PROBLEM STATEMENT —
Look through the material and copy each line holding "UniProt".
[DATA FOR REVIEW — start]
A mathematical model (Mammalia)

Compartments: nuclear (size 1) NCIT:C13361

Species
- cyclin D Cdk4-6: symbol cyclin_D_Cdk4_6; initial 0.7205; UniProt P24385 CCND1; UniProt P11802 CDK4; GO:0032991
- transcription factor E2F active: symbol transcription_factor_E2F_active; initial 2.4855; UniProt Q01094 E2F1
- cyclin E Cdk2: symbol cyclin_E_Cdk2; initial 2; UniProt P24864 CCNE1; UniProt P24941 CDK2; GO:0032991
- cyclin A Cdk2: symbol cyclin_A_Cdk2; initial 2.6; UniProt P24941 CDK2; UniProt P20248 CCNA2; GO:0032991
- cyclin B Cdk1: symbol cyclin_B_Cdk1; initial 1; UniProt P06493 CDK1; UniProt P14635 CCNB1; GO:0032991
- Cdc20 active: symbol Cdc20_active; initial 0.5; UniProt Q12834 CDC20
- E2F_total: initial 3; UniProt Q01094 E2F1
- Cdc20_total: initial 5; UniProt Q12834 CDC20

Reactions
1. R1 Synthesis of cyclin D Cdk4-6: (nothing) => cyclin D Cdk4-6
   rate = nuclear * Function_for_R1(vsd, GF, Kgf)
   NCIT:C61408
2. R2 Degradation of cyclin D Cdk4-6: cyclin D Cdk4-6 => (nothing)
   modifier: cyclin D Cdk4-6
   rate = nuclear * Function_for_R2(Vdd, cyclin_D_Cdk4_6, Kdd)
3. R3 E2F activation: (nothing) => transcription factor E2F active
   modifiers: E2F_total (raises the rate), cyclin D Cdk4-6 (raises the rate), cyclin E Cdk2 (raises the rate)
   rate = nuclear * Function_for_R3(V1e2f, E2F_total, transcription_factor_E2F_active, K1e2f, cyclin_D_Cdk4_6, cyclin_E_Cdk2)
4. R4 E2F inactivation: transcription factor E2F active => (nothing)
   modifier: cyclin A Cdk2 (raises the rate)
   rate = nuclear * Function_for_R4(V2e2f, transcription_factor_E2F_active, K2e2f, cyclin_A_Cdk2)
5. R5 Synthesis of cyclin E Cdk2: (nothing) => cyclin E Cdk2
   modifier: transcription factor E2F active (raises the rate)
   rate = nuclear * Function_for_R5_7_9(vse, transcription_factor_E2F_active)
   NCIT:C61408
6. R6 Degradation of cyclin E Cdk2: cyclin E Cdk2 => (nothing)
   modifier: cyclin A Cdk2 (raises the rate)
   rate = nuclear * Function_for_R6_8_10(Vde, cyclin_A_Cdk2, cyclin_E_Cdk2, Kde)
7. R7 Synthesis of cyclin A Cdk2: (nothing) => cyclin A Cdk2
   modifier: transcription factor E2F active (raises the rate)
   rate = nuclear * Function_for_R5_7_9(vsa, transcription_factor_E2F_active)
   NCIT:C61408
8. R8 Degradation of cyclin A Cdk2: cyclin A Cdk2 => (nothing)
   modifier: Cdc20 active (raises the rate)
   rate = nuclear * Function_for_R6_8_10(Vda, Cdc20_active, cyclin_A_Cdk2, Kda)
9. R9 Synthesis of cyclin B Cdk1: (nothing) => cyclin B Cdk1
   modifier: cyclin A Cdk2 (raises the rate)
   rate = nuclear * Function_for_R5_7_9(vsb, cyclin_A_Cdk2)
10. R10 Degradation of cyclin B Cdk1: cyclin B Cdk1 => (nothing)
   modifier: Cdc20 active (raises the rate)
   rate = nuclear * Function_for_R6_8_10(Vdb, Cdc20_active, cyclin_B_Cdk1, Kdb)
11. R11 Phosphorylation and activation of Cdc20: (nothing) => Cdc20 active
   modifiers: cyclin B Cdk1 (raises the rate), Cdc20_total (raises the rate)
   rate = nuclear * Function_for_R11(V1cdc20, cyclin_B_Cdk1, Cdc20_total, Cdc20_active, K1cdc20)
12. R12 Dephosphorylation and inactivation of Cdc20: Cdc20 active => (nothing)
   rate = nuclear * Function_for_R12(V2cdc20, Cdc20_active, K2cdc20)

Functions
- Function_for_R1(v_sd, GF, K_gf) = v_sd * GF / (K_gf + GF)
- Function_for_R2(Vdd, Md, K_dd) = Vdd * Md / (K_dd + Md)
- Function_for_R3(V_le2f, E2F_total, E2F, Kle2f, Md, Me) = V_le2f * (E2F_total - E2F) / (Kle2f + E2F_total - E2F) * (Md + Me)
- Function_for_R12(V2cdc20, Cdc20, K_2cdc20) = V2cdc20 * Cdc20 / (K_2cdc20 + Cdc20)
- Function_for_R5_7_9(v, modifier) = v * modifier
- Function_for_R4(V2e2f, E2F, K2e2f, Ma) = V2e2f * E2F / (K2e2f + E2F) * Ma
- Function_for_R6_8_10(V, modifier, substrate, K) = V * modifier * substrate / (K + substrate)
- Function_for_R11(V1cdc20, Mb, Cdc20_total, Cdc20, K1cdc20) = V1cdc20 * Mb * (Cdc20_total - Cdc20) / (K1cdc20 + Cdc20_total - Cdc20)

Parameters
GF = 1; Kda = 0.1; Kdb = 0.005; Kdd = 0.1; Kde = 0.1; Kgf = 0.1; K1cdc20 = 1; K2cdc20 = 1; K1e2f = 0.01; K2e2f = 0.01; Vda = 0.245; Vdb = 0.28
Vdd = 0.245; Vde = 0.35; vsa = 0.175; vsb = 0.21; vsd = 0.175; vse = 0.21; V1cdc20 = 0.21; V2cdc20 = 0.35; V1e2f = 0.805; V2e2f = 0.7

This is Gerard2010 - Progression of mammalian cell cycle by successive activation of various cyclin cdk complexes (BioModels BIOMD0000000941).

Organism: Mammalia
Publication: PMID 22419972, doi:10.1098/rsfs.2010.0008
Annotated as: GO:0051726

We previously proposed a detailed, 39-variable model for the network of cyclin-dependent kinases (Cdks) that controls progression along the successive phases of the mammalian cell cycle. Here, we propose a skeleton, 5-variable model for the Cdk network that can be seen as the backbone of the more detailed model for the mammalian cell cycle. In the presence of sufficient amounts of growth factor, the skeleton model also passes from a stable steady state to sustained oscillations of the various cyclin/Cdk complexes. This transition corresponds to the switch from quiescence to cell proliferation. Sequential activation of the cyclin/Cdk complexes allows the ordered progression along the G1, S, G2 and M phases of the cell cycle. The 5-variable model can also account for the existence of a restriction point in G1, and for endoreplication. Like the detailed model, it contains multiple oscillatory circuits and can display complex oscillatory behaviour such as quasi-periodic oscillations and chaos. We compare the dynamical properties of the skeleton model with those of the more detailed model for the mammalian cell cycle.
[DATA FOR REVIEW — finish]
PROBLEM SOLUTION —
- cyclin D Cdk4-6: symbol cyclin_D_Cdk4_6; initial 0.7205; UniProt P24385 CCND1; UniProt P11802 CDK4; GO:0032991
- transcription factor E2F active: symbol transcription_factor_E2F_active; initial 2.4855; UniProt Q01094 E2F1
- cyclin E Cdk2: symbol cyclin_E_Cdk2; initial 2; UniProt P24864 CCNE1; UniProt P24941 CDK2; GO:0032991
- cyclin A Cdk2: symbol cyclin_A_Cdk2; initial 2.6; UniProt P24941 CDK2; UniProt P20248 CCNA2; GO:0032991
- cyclin B Cdk1: symbol cyclin_B_Cdk1; initial 1; UniProt P06493 CDK1; UniProt P14635 CCNB1; GO:0032991
- Cdc20 active: symbol Cdc20_active; initial 0.5; UniProt Q12834 CDC20
- E2F_total: initial 3; UniProt Q01094 E2F1
- Cdc20_total: initial 5; UniProt Q12834 CDC20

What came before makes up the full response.